Check every line below for the string "Biuret". Copy the ones that have it.

RECORDS:
╔══

Streptomycin biosynthesis in an organism or community that the file does not name
Subsystem of Oliveira2022 - GSM Model of the Xylella fastidiosa’s_iMS508 (dfasasfa/Xyllela-ecModel-from-GECKO), a genome-scale metabolic model of an organism or community that the file does not name. It holds 7 reactions and 7 genes.

reaction | equation | compartment | EC | gene rule | PMID
R01187__cytop: 1D-myo-Inositol3-phosphate+H2O=>myo-Inositol+Orthophosphate | 1D-myo-Inositol 3-phosphate + H2O → Orthophosphate + myo-Inositol | cytoplasm | 3.1.3.25 | suhB | -
R08639__cytop: D-Glucose1-phosphate<=>D-Glucose6-phosphate | D-Glucose 1-phosphate ⇌ D-Glucose 6-phosphate | cytoplasm | 5.4.2.2 | B9J09_RS01170 | -
R00299__cytop: ATP+D-Glucose=>ADP+D-Glucose6-phosphate | D-Glucose + ATP → ADP + D-Glucose 6-phosphate | cytoplasm | 2.7.1.2 | B9J09_RS09330 | -
R02328__cytop: dTTP+D-Glucose1-phosphate<=>Diphosphate+dTDP-glucose | dTTP + D-Glucose 1-phosphate ⇌ Diphosphate + dTDP-glucose | cytoplasm | 2.7.7.24 | B9J09_RS01150 | -
R06513__cytop: dTDP-glucose=>dTDP-4-oxo-6-deoxy-D-glucose+H2O | dTDP-glucose → dTDP-4-oxo-6-deoxy-D-glucose + H2O | cytoplasm | 4.2.1.46 | B9J09_RS01145 | -
R06514__cytop: dTDP-4-oxo-6-deoxy-D-glucose=>dTDP-4-dehydro-beta-L-rhamnose | dTDP-4-oxo-6-deoxy-D-glucose → dTDP-4-dehydro-beta-L-rhamnose | cytoplasm | 5.1.3.13 | B9J09_RS01155 | -
R02777__cytop: dTDP-4-dehydro-beta-L-rhamnose+NADPH+H+=>dTDP-L-rhamnose+NADP+ | dTDP-4-dehydro-beta-L-rhamnose + NADPH + H+ → NADP+ + dTDP-L-rhamnose | cytoplasm | 1.1.1.133 | B9J09_RS01160 | -
Vitamin B6 metabolism in Enterococcus faecalis ATCC 35038
Subsystem of AGORA2 Enterococcus faecalis ATCC 35038, a genome-scale metabolic model of Enterococcus faecalis ATCC 35038, version 2.01. It holds 6 reactions and 8 genes.

- Water + O-Phospho-4-hydroxy-L-threonine → 4-Hydroxy-L-threonine + hydrogenphosphate in the cytosol. 4-Hydroxy-L-threonine synthase (EC 4.2.3.1), encoded by WMK_RS14355 or WP_002356733.1.
- 4-Hydroxy-L-threonine + proton ⇌ 3-Aminopropane-1,2-diol + Carbon dioxide in the cytosol. 4-Hydroxy-L-threonine decarboxylase, encoded by WP_002355939.1.
- 4-Phospho-D-erythronate + Nicotinamide adenine dinucleotide ⇌ proton + Nicotinamide adenine dinucleotide - reduced + 2-Oxo-3-hydroxy-4-phosphobutanoate in the cytosol. Erythronate 4-phosphate (4per) dehydrogenase (EC 1.1.1.290), encoded by 1169290.3.2681_4.peg.
- ATP + Pyridoxamine → ADP + proton + Pyridoxamine 5-phosphate in the cytosol. Pyridoxamine Kinase (EC 2.7.1.35), encoded by WMK_RS14350 or WP_002384228.1.
- ATP + Pyridoxal → ADP + proton + Pyridoxal 5-phosphate in the cytosol. Pyridoxal Kinase (EC 2.7.1.35), encoded by 1169290.3.1731_12.peg or 1169290.3.258_12.peg.
- ATP + Pyridoxine → ADP + proton + Pyridoxine 5-phosphate in the cytosol. Pyridoxine Kinase (EC 2.7.1.35), encoded by WMK_RS14350 or WP_002384228.1.
One subsystem of AGORA2 Bdellovibrio bacteriovorus SSB218315, a genome-scale metabolic model of Bdellovibrio bacteriovorus SSB218315, version 2.01: 6 reactions and 5 genes.

1. diaminopimelate epimerase, EC 5.1.1.7
   LL-2,6-Diaminoheptanedioate <-> meso-2,6-Diaminoheptanedioate  (cytosol)
   Genes: B9G79_RS18010

2. diaminopimelate decarboxylase, EC 4.1.1.20
   meso-2,6-Diaminoheptanedioate + H+ -> CO2 + L-lysine  (cytosol)
   Genes: B9G79_RS10150

3. Lysine 2,3-aminomutase (EC 5.4.3.2)
   L-lysine <-> (3S)-3,6-Diaminohexanoate  (cytosol)
   Genes: B9G79_RS02710

4. L-2-Amino-6-oxopimelate conversion to 2,3,4,5-Tetrahydrodipicolinate (spontaneous)
   L-2-Amino-6-oxopimelate -> H2O + H+ + 2,3,4,5-Tetrahydrodipicolinate  (cytosol)

5. tetrahydrodipicolinate succinylase, EC 2.3.1.117
   H2O + Succinyl-CoA + 2,3,4,5-Tetrahydrodipicolinate -> CoA + N-Succinyl-2-L-amino-6-oxoheptanedioate  (cytosol)
   Genes: B9G79_RS10160

6. succinyldiaminopimelate transaminase, EC 2.6.1.17
   2-Oxoglutarate + N-Succinyl-LL-2,6-diaminoheptanedioate <-> L-glutamate + N-Succinyl-2-L-amino-6-oxoheptanedioate  (cytosol)
   Genes: B9G79_RS17650

Subsystem: Lysine metabolism
One subsystem of 2702.157 (emmamglass/bacterialvaginosis_interactions), a genome-scale metabolic model of Gardnerella vaginalis: 4 reactions and 4 genes.
The model file names no subsystems; reactions are grouped by the subsystem or pathway that their identifiers have in BiGG, VMH, KEGG or MetaCyc.

1. Pyruvate Formate Lyase, EC 2.3.1.54
   CoA + Pyruvate <-> Acetyl-CoA + Formate  (cytosol)
   Genes: gva:HMPREF0424_0886

2. Glyoxalase Ii, EC 3.1.2.6
   (R)-S-Lactoylglutathione + H2O <-> GSH + D-Lactate + H+  (cytosol)
   Genes: hde:HDEF_2129

3. NTP:pyruvate O2-phosphotransferase, EC 2.7.1.40
   NTP + Pyruvate <-> NDP + Phosphoenolpyruvate + H+  (cytosol)
   Genes: gva:HMPREF0424_0607

4. Phosphoenolpyruvate Carboxylase, EC 4.1.1.31
   H2O + CO2 + Phosphoenolpyruvate <-> Phosphate + Oxaloacetate + H+  (cytosol)
   Genes: gva:HMPREF0424_0018

Subsystem: Pyruvate metabolism
Reactions with no subsystem in Lactobacillus sp. UMNPBX12 (part 2 of 2)
Subsystem of Lactobacillus sp. UMNPBX12 (Tjmoutinho/Lactobacillus), a genome-scale metabolic model of Lactobacillus sp. UMNPBX12. It holds 246 reactions and 178 genes.

120. NAD kinase (dTTP), EC 2.7.1.23
   NAD + TTP <=> NADP + H+ + dTDP  (cytosol)
   Genes: 2042035_._3_._peg_._1254

121. methionyl aminopeptidase
   H2O + gly-pro-L => Glycine + L-Proline  (cytosol)
   Genes: 2042035_._3_._peg_._1828 or 2042035_._3_._peg_._1923

122. isotetradecanoyl-phosphatidate cytidylyltransferase, EC 2.7.7.41
   CTP + 1,2-diisotetradecanoyl-sn-glycerol 3-phosphate <=> PPi + H+ + CDP-1,2-diisotetradecanoylglycerol  (cytosol)
   Genes: 2042035_._3_._peg_._86

123. lactate oxidation, EC 1.1.2.3
   L-Lactate + Ubiquinone-8 => Pyruvate + Ubiquinol-8  (cytosol)
   Genes: 2042035_._3_._peg_._1191 or 2042035_._3_._peg_._830 or 2042035_._3_._peg_._857

124. Biuret amidohydrolase, EC 3.5.1.84
   H2O + H+ + Biuret <=> CO2 + NH3 + Urea  (cytosol)
   Genes: 2042035_._3_._peg_._1148 or 2042035_._3_._peg_._1752

125. Undecaprenyl-diphospho-N-acetylmuramoyl-(N-acetylglucosamine)-, EC 6.3.1.2
   ATP + NH3 + Undecaprenyl-diphospho-N-acetylmuramoyl-(N-acetylglucosamine)-L-alanyl-D-glutamyl-L-lysyl-D-alanyl-D-alanine => ADP + Phosphate + H+ + Undecaprenyl-diphospho-N-acetylmuramoyl-(N-acetylglucosamine)-L-alanyl-D-glutaminyl-L-lysyl-D-alanyl-D-alanine  (cytosol)
   Genes: 2042035_._3_._peg_._1528

126. guanylate kinase (GMP:dATP)
   H+ + dATP + GMP <=> GDP + dADP  (cytosol)
   Genes: 2042035_._3_._peg_._1912

127. rxn03282, EC 1.1.1.1
   NAD + 5beta-Cholestane-3alpha,7alpha,26-triol <=> NADH + H+ + 3alpha,7alpha-Dihydroxy-5beta-cholestan-26-al  (cytosol)
   Genes: 2042035_._3_._peg_._895

128. Isomaltose 6-alpha-D-glucanohydrolase, EC 3.2.1.10
   H2O + Brachiose => 2 D-Glucose  (cytosol)
   Genes: 2042035_._3_._peg_._1311

129. RNA transcription
   => RNA transcription  (cytosol)
   Genes: 2042035_._3_._peg_._1888 and 2042035_._3_._peg_._347 and 2042035_._3_._peg_._378 and 2042035_._3_._peg_._410 and 2042035_._3_._peg_._411 and 2042035_._3_._peg_._6 and 2042035_._3_._peg_._696 and 2042035_._3_._peg_._697 and 2042035_._3_._peg_._91

130. CDP-diacylglycerol synthetase (n-C12:0), EC 2.7.7.41
   CTP + 1,2-didodecanoyl-sn-glycerol 3-phosphate <=> PPi + H+ + CDP-1,2-didodecanoylglycerol  (cytosol)
   Genes: 2042035_._3_._peg_._86

131. alpha-D-Hexose 1-phosphate 1,6-phosphomutase, EC 5.4.2.2
   alpha-D-Hexose 1-phosphate <=> alpha-D-Hexose 6-phosphate  (cytosol)
   Genes: 2042035_._3_._peg_._1314

132. formaldehyde:NAD+ oxidoreductase (mycothiol-formylating), EC 1.2.1.-, 1.2.1.66
   NAD + Formaldehyde + Mycothiol <=> NADH + H+ + S-Formylmycothiol  (cytosol)
   Genes: 2042035_._3_._peg_._1177

133. Acetyl-CoA:maltose O-acetyltransferase, EC 2.3.1.79
   Acetyl-CoA + Maltose => CoA + Acetyl-maltose  (cytosol)
   Genes: 2042035_._3_._peg_._878

134. aminopeptidase, EC 3.4.13.18
   H2O + Ala-Leu => L-Alanine + L-Leucine  (cytosol)
   Genes: 2042035_._3_._peg_._1828 or 2042035_._3_._peg_._1923

135. isotetradecanoyl-lipoteichoic acid synthesis (n=24), linked, unsubstituted, EC 2.7.8.12
   24 CDPglycerol + Diglucosyl-1,2 diisotetradecanoylglycerol <=> 24 CMP + 24 H+ + Isotetradecanoyllipoteichoic acid (n=24), linked, unsubstituted  (cytosol)
   Genes: 2042035_._3_._peg_._174

136. isotetradecanoyl-lipoteichoic acid synthesis (n=24), unlinked, D-alanine substituted
   24 ATP + 24 D-Alanine + Isotetradecanoyllipoteichoic acid (n=24), linked, unsubstituted => 24 PPi + 24 AMP + 48 H+ + Isotetradecanoyllipoteichoic acid (n=24), linked, D-alanine substituted  (cytosol)
   Genes: 2042035_._3_._peg_._1681
[Reaction sequence 23]
(1) L-Aspartate <=> Iminoaspartate. L-Aspartate + Oxygen <=> Iminoaspartate + Hydrogen peroxide (R00481, EC 1.4.3.16). Catalysed by L-aspartate oxidase: nadB (CA267_015705).
(2) Iminoaspartate <=> Quinolinate. Quinolinate + 2 H2O + Orthophosphate <=> Iminoaspartate + Glycerone phosphate (R04292, EC 2.5.1.72). Catalysed by quinolinate synthase: nadA (CA267_002950).
(3) Quinolinate <=> Nicotinate D-ribonucleotide. Nicotinate D-ribonucleotide + Diphosphate + CO2 <=> Quinolinate + 5-Phospho-alpha-D-ribose 1-diphosphate (R03348, EC 2.4.2.19). Catalysed by nicotinate-nucleotide pyrophosphorylase (carboxylating): nadC (CA267_004035).
(4) Nicotinate D-ribonucleotide <=> Deamino-NAD+. ATP + Nicotinate D-ribonucleotide <=> Diphosphate + Deamino-NAD+ (R03005, EC 2.7.7.18). Catalysed by nicotinate-nucleotide adenylyltransferase: nadD (CA267_017745).
(5) Deamino-NAD+ <=> NAD+. ATP + Deamino-NAD+ + Ammonia <=> AMP + Diphosphate + NAD+ (R00189, EC 6.3.1.5). Catalysed by NAD+ synthase: nadE (CA267_015670). Alternatively: ATP + Deamino-NAD+ + L-Glutamine + H2O <=> AMP + Diphosphate + NAD+ + L-Glutamate (R00257, EC 6.3.5.1). Catalysed by NAD+ synthase (glutamine-hydrolysing): CA267_006565.

[Reaction sequence 24]
(1) L-Aspartate <=> 4-Phospho-L-aspartate. Reaction R00480 (lysC, thrA), as in step 1 of reaction sequence 11.
(2) 4-Phospho-L-aspartate <=> L-Aspartate 4-semialdehyde. Reaction R02291 (CA267_016460), as in step 2 of reaction sequence 11.
(3) L-Aspartate 4-semialdehyde <=> L-Homoserine. L-Homoserine + NAD+ <=> L-Aspartate 4-semialdehyde + NADH + H+ (R01773, EC 1.1.1.3). Catalysed by bifunctional aspartokinase / homoserine dehydrogenase 1: thrA. Alternatively: L-Homoserine + NADP+ <=> L-Aspartate 4-semialdehyde + NADPH + H+ (R01775, EC 1.1.1.3). Catalysed by bifunctional aspartokinase / homoserine dehydrogenase 1: thrA.
(4) L-Homoserine <=> O-Phospho-L-homoserine. ATP + L-Homoserine <=> ADP + O-Phospho-L-homoserine (R01771, EC 2.7.1.39). Catalysed by homoserine kinase: thrB (CA267_004395).
(5) O-Phospho-L-homoserine <=> L-Threonine. O-Phospho-L-homoserine + H2O <=> L-Threonine + Orthophosphate (R01466, EC 4.2.3.1). Catalysed by threonine synthase: thrC (CA267_004390).

[Reaction sequence 25]
(1) AMP <=> IMP. Reaction R00181. No gene of this genome is placed on this step.
(2) IMP <=> Inosine. IMP + H2O <=> Inosine + Orthophosphate (R01126, EC 3.1.3.5, 3.1.3.-). Catalysed by 5'/3'-nucleotidase: surE (CA267_006290); GMP/IMP 5'-nucleotidase: yrfG (CA267_008545).
(3) From the substrate of step 1: AMP <=> Adenosine. AMP + H2O <=> Adenosine + Orthophosphate (R00183, EC 3.1.3.5). Catalysed by 5'/3'-nucleotidase: surE.
(4) Adenosine <=> Inosine. Adenosine + H2O <=> Inosine + Ammonia (R01560, EC 3.5.4.4). Catalysed by adenosine deaminase: CA267_001370; purine-nucleoside/S-methyl-5'-thioadenosine phosphorylase / adenosine deaminase: pgeF (CA267_015890).
(5) Inosine <=> Hypoxanthine. Inosine + Orthophosphate <=> Hypoxanthine + alpha-D-Ribose 1-phosphate (R01863, EC 2.4.2.1). Catalysed by purine-nucleoside/S-methyl-5'-thioadenosine phosphorylase / adenosine deaminase: pgeF; purine/pyrimidine-nucleoside phosphorylase: CA267_002250.
(6) Hypoxanthine <=> Xanthine. Hypoxanthine + NAD+ + H2O <=> Xanthine + NADH + H+ (R01768, EC 1.17.1.4). Catalysed by xanthine dehydrogenase YagR molybdenum-binding subunit: CA267_010690; xanthine dehydrogenase YagS FAD-binding subunit: CA267_010695; xanthine dehydrogenase small subunit: xdhA (CA267_001410); xanthine dehydrogenase large subunit: xdhB (CA267_001415); xanthine dehydrogenase YagT iron-sulfur-binding subunit: CA267_010700.
(7) Xanthine <=> Urate. Xanthine + NAD+ + H2O <=> Urate + NADH + H+ (R02103, EC 1.17.1.4). Catalysed by xanthine dehydrogenase YagR molybdenum-binding subunit: CA267_010690; xanthine dehydrogenase YagS FAD-binding subunit: CA267_010695; xanthine dehydrogenase small subunit: xdhA; xanthine dehydrogenase large subunit: xdhB; xanthine dehydrogenase YagT iron-sulfur-binding subunit: CA267_010700.
307. MNXR24531_i, EC 2.3.1.41
   CoA + CO(2) + a 3-oxo-behenoyl-[acp] ⇌ icosanoyl-CoA(4-) + a malonyl-[acp]  (intracellular)
   Genes: MetaCyc_GHIK_2088_MONOMER

308. MNXR37882_i, EC 2.3.1.41
   CO(2) + a 3-oxo-decanoyl-[acp] + holo-[acyl-carrier protein] ⇌ an octanoyl-[acp] + a malonyl-[acp]  (intracellular)

309. MNXR63794_i, EC 2.3.1.41
   H(+) + an octanoyl-[acp] + malonyl-CoA ⇌ CoA + CO(2) + a 3-oxo-decanoyl-[acp]  (intracellular)
   Genes: MetaCyc_GHIK_2088_MONOMER

310. MNXR63793_i, EC 2.3.1.41
   H(+) + a hexanoyl-[acp] + malonyl-CoA ⇌ CoA + CO(2) + a 3-oxo-octanoyl-[acp]  (intracellular)
   Genes: MetaCyc_GHIK_2088_MONOMER

311. MNXR63796_i, EC 2.3.1.41
   H(+) + a dodecanoyl-[acp] + malonyl-CoA ⇌ CoA + CO(2) + a 3-oxo-myristoyl-[acp]  (intracellular)
   Genes: MetaCyc_GHIK_2088_MONOMER

312. MNXR47463_i, EC 2.3.1.41
   CO(2) + an acetoacetyl-[acp] + holo-[acyl-carrier protein] ⇌ acetyl-[acyl-carrier protein] + a malonyl-[acp]  (intracellular)
AGORA 1.03 Oxalobacter formigenes OXCC13: Phenylalanine metabolism
Organism: Oxalobacter formigenes OXCC13
11 reactions and 9 genes.

- D-Erythrose 4-phosphate + H2O + Phosphoenolpyruvate => 2-Dehydro-3-deoxy-D-arabino-heptonate 7-phosphate + phosphate in the cytosol. 3-deoxy-D-arabino-heptulosonate 7-phosphate synthetase (EC 2.5.1.54), encoded by 556269.4.peg.812.
- 2-Dehydro-3-deoxy-D-arabino-heptonate 7-phosphate => 3-Dehydroquinate + phosphate in the cytosol. 3-dehydroquinate synthase (EC 4.2.3.4), encoded by 556269.4.peg.1191.
- 3-Dehydroquinate => 3-Dehydroshikimate + H2O in the cytosol. 3-dehydroquinate dehydratase, irreversible (EC 4.2.1.10), encoded by 556269.4.peg.702.
- 3-Dehydroshikimate + H+ + NADPH <=> NADP+ + Shikimate in the cytosol. shikimate dehydrogenase (EC 1.1.1.25, 1.1.1.282), encoded by 556269.4.peg.696.
- ATP + Shikimate => ADP + H+ + Shikimate 5-phosphate in the cytosol. shikimate kinase (EC 2.7.1.71), encoded by 556269.4.peg.1191.
- Phosphoenolpyruvate + Shikimate 5-phosphate <=> 5-O-(1-Carboxyvinyl)-3-phosphoshikimate + phosphate in the cytosol. 3-phosphoshikimate 1-carboxyvinyltransferase (EC 2.5.1.19), encoded by 556269.4.peg.84.
- 5-O-(1-Carboxyvinyl)-3-phosphoshikimate => chorismate + phosphate in the cytosol. chorismate synthase (EC 4.2.3.5), encoded by 556269.4.peg.459.
- chorismate => Prephenate in the cytosol. chorismate mutase (EC 5.4.99.5), encoded by 556269.4.peg.81.
- L-Arogenate + Oxaloacetate <=> L-aspartate(1-) + Prephenate in the cytosol. L-arogenate:2-oxoglutarate aminotransferase, encoded by 556269.4.peg.82.
- H+ + Prephenate => CO2 + H2O + keto-phenylpyruvate in the cytosol. prephenate dehydratase (EC 4.2.1.51, 4.2.1.91), encoded by 556269.4.peg.81.
- 2-Oxoglutarate + L-phenylalanine <=> L-glutamate(1-) + keto-phenylpyruvate in the cytosol. Phenylalanine Transaminase (EC 2.6.1.1, 2.6.1.5, 2.6.1.57), encoded by 556269.4.peg.82 or 556269.4.peg.1045.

╚══

RESULT FOR THIS TASK:
124. Biuret amidohydrolase, EC 3.5.1.84
   H2O + H+ + Biuret <=> CO2 + NH3 + Urea  (cytosol)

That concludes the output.